A segunda característica que quero colocar aqui está no caráter temático de sua última fase de produção. No fim de sua vida, Kantor volta-se ao que é chamado de Teatro da Memória. Explora as regiões da memória enquanto ambiente concreto, colocando-as em pé de igualdade com a realidade. Mais que isso, lida com a dificuldade de se lidar com a memória. Nesse aspecto, acredito que tenha antecipado com muita sensibilidade, a crise maior do século XX, e do próprio pós-modernismo, que nos é tão presente nos dias de hoje. Eu, já há algum tempo, havia chegado, através de uma história em quadrinhos, em crise semelhante, além de já ter dado ao tema da memória grande importância em várias de minhas ponderações. Pretendo explorar mais a fundo esse ponto. As coisas ainda estão muito frescas na cabeça, muito inconstantes.

Em sua penúltima peça, "Aqui Não Volto Mais", e aqui minha identificação começou a tomar proporções realmente assustadoras, Kantor, ainda no tema da memória, se encontra na Estalagem da Memória, aonde encontra personagens, objetos e situações de diversas peças de sua carreira. Aqui, mostra a dificuldade do indivíduo, do criador, de lidar com seus símbolos e personagens do passado. A confusão criativa, a impossibilidade de se alcançar a coerência, em meio ao caos de personagens, personalidades, vontades e tensões absurdamente dissonantes. O homem velho, sentado à mesa da Estalagem da Memória, lida com o peso de seu próprio passado.

Minha primeira história, que me veio no início do ano passado, começa com um autor, também incapaz de lidar com as infinitas idéias e personagens que deixou pelo caminho. Cria uma personagem, Alice, com a qual pretende, estando ele também presente como personagem, vagar por suas terras da imaginação, a juntar e tentar entender seus próprios fragmentos de histórias e referências. Já na questão do protagonista, me encontro novamente com Kantor. Kantor sempre esteve presente no palco, em todas as suas peças, como diretor.

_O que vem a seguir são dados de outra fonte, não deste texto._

ecYeast9-integrated (HanhanXioyoge/ECOMAP): Reactions with no subsystem (part 4 of 11)
Organism: Saccharomyces cerevisiae S288C
2678 reactions and 666 genes.

- L-glutamate + 3-oxopropanoate -> 2-oxoglutarate + beta-alanine in the cytoplasm. beta-alanine:2-oxoglutarate aminotransferase (reversible) (EC 2.6.1.19, 2.6.1.55), no gene assigned.
- 2-oxoglutarate + oxygen + alkanesulfonate + 1.2772 prot_Q12358 -> aminoacetaldehyde + carbon dioxide + succinate + sulphite in the cytoplasm. alkanesulfonate dioxygenase, encoded by JLP1 [YLL057C].
- 2-oxoglutarate + 3-hydroxy-L-kynurenine + 1.81378 prot_P47039 -> H2O + L-glutamate + xanthurenate in the cytoplasm. 3-hydroxykynurenine aminotransferase (2-oxoglutarate) (EC 2.6.1.7), encoded by BNA3 [YJL060W].
- L-glutamate + 3-mercaptopyruvate -> 2-oxoglutarate + L-cysteine in the cytoplasm. L-cysteine:2-oxoglutarate aminotransferase (reversible) (EC 2.6.1.1), no gene assigned.
- 2-oxoglutarate + L-kynurenine + 0.0692123 prot_P47039 -> L-glutamate + 4-(2-aminophenyl)-2,4-dioxobutanoate in the cytoplasm. kynurenine aminotransferase (2-oxoglutarate) (EC 2.6.1.7), encoded by BNA3 [YJL060W].
- L-cysteine + O-succinyl-L-homoserine + 137.617 prot_Q04533 -> H+ + L-cystathionine + succinate in the cytoplasm. O-succinylhomoserine lyase (L-cysteine) (EC 4.4.1.1), encoded by YML082W.
- L-cysteine + O-succinyl-L-homoserine + 78.7815 prot_P31373 -> H+ + L-cystathionine + succinate in the cytoplasm. O-succinylhomoserine lyase (L-cysteine) (EC 4.4.1.1), encoded by CYS3 [YAL012W].
- (R)-4'-phosphopantothenic acid + CTP + L-cysteine + 4.01025 prot_P40506 -> CMP + diphosphate + H+ + N-[(R)-4-phosphonopantothenoyl]-L-cysteine in the cytoplasm. phosphopantothenate-cysteine ligase (EC 6.3.2.5), encoded by CAB2 [YIL083C].
- H+ + N-[(R)-4-phosphonopantothenoyl]-L-cysteine + 6.24885 prot_P36076 + 5.98448 prot_P36024 + 7.0545 prot_Q08438 -> carbon dioxide + pantetheine 4'-phosphate in the cytoplasm. phosphopantothenoylcysteine decarboxylase (EC 4.1.1.36), encoded by CAB3 [YKL088W] and SIS2 [YKR072C] and VHS3 [YOR054C].
- ATP + H+ + pantetheine 4'-phosphate + 1.96368 prot_P53332 -> 3'-dephospho-CoA + diphosphate in the cytoplasm. pantetheine-phosphate adenylyltransferase (EC 2.7.7.3), encoded by CAB4 [YGR277C].
- 3'-dephospho-CoA + ATP + 157.889 prot_Q03941 -> ADP + coenzyme A + H+ in the cytoplasm. dephospho-CoA kinase, encoded by CAB5 [YDR196C].
- L-cysteine + L-glycine + 0.615744 prot_P43616 -> H2O + L-cysteinylglycine in the cytoplasm. L-cysteinylglycine dipeptidase (reversible) (EC 3.4.13.-), encoded by DUG1 [YFR044C].
- acetyl-CoA + L-cysteine -> coenzyme A + H+ + N-acetyl-L-cysteine in the cytoplasm. Amino-Acid N-Acetyltransferase (reversible), no gene assigned.
- coenzyme A + H+ + N-acetyl-L-cysteine -> acetyl-CoA + L-cysteine in the cytoplasm. Amino-Acid N-Acetyltransferase, no gene assigned.
- acetyl-CoA + glyoxylate + H2O + 0.908478 prot_P21826 -> (S)-malate + coenzyme A + H+ in the cytoplasm. malate synthase (EC 2.3.3.9), encoded by DAL7 [YIR031C].
- acetyl-CoA + glyoxylate + H2O + 0.908435 prot_P30952 -> (S)-malate + coenzyme A + H+ in the cytoplasm. malate synthase (EC 2.3.3.9), encoded by MLS1 [YNL117W].
- acetyl-CoA + alpha-D-glucosamine 6-phosphate + 0.132566 prot_P43577 -> coenzyme A + H+ + N-acetyl-D-glucosamine 6-phosphate in the cytoplasm. N-acetylglucosamine-6-phosphate synthase (EC 2.3.1.4), encoded by GNA1 [YFL017C].
- N-acetyl-D-glucosamine 6-phosphate + 5.86423 prot_P38628 -> N-acetyl-alpha-D-glucosamine 1-phosphate in the cytoplasm. phosphoacetylglucosamine mutase (EC 5.4.2.3), encoded by PCM1 [YEL058W].
- N-acetyl-alpha-D-glucosamine 1-phosphate + 5.86423 prot_P38628 -> N-acetyl-D-glucosamine 6-phosphate in the cytoplasm. phosphoacetylglucosamine mutase (reversible) (EC 5.4.2.3), encoded by PCM1 [YEL058W].
- H+ + N-acetyl-alpha-D-glucosamine 1-phosphate + UTP + 0.964574 prot_P43123 -> diphosphate + UDP-N-acetyl-alpha-D-glucosamine in the cytoplasm. UDP-N-acetylglucosamine diphosphorylase (EC 2.7.7.23), encoded by QRI1 [YDL103C].
- UDP-N-acetyl-alpha-D-glucosamine + 0.0901167 prot_P29465 -> chitin + H+ + UDP in the cytoplasm. chitin synthase (EC 2.4.1.16), encoded by CHS3 [YBR023C].
- chitin + H2O + 0.196761 prot_Q06350 -> N-Acetyl-D-glucosamine in the cytoplasm. [1,4-(N-Acetyl-beta-D-glucosaminyl)]n glycanohydrolase (EC 3.2.1.14), encoded by CTS2 [YDR371W].
- N-Acetyl-D-glucosamine + 12.6321 prot_Q06350 -> chitin + H2O in the cytoplasm. [1,4-(N-Acetyl-beta-D-glucosaminyl)]n glycanohydrolase (reversible) (EC 3.2.1.14), encoded by CTS2 [YDR371W].
- chitin + H2O + 0.196418 prot_P29029 -> N-Acetyl-D-glucosamine in the cytoplasm. [1,4-(N-Acetyl-beta-D-glucosaminyl)]n glycanohydrolase (EC 3.2.1.14), encoded by CTS1 [YLR286C].
- N-Acetyl-D-glucosamine + 12.61 prot_P29029 -> chitin + H2O in the cytoplasm. [1,4-(N-Acetyl-beta-D-glucosaminyl)]n glycanohydrolase (reversible) (EC 3.2.1.14), encoded by CTS1 [YLR286C].
- UDP-N-acetyl-alpha-D-glucosamine + 0.0752441 prot_P14180 -> chitin + H+ + UDP in the cytoplasm. chitin synthase (EC 2.4.1.16), encoded by CHS2 [YBR038W].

E em suas últimas produções, entra também como personagem. Ele, o próprio. E em minha história, o autor-personagem sou eu.

Alguns fatores a se notar: aqui o autor não é velho, e a dificuldade não é posterior à jornada, mas justamente de começá-la. Outro, e isso me parece ser de extrema importância, a idéia do autor e das linhas gerais do enredo veio antes de qualquer personagem. Ou seja, esse autor perdido em sua cabeça, quando surge, não tem, de fato, nada que realmente justifique essa sua angústia. Não haviam os personagens que supostamente o atormentavam, mas existia a tormenta. Me parece representar, talvez, a sina do século XXI. Já nascer com um peso que lhe é confiado pelo século XX, como se esse tivesse criado algo de tamanho valor, que a tarefa daquele no mundo há de ser eternamente a de tentar entendê-lo. Carregar o peso de símbolos e personagens que o impedem tanto de prosseguir, quanto de começar de novo, sem saber que, no fundo, esse peso não é seu, que muitas vezes ele nem existe.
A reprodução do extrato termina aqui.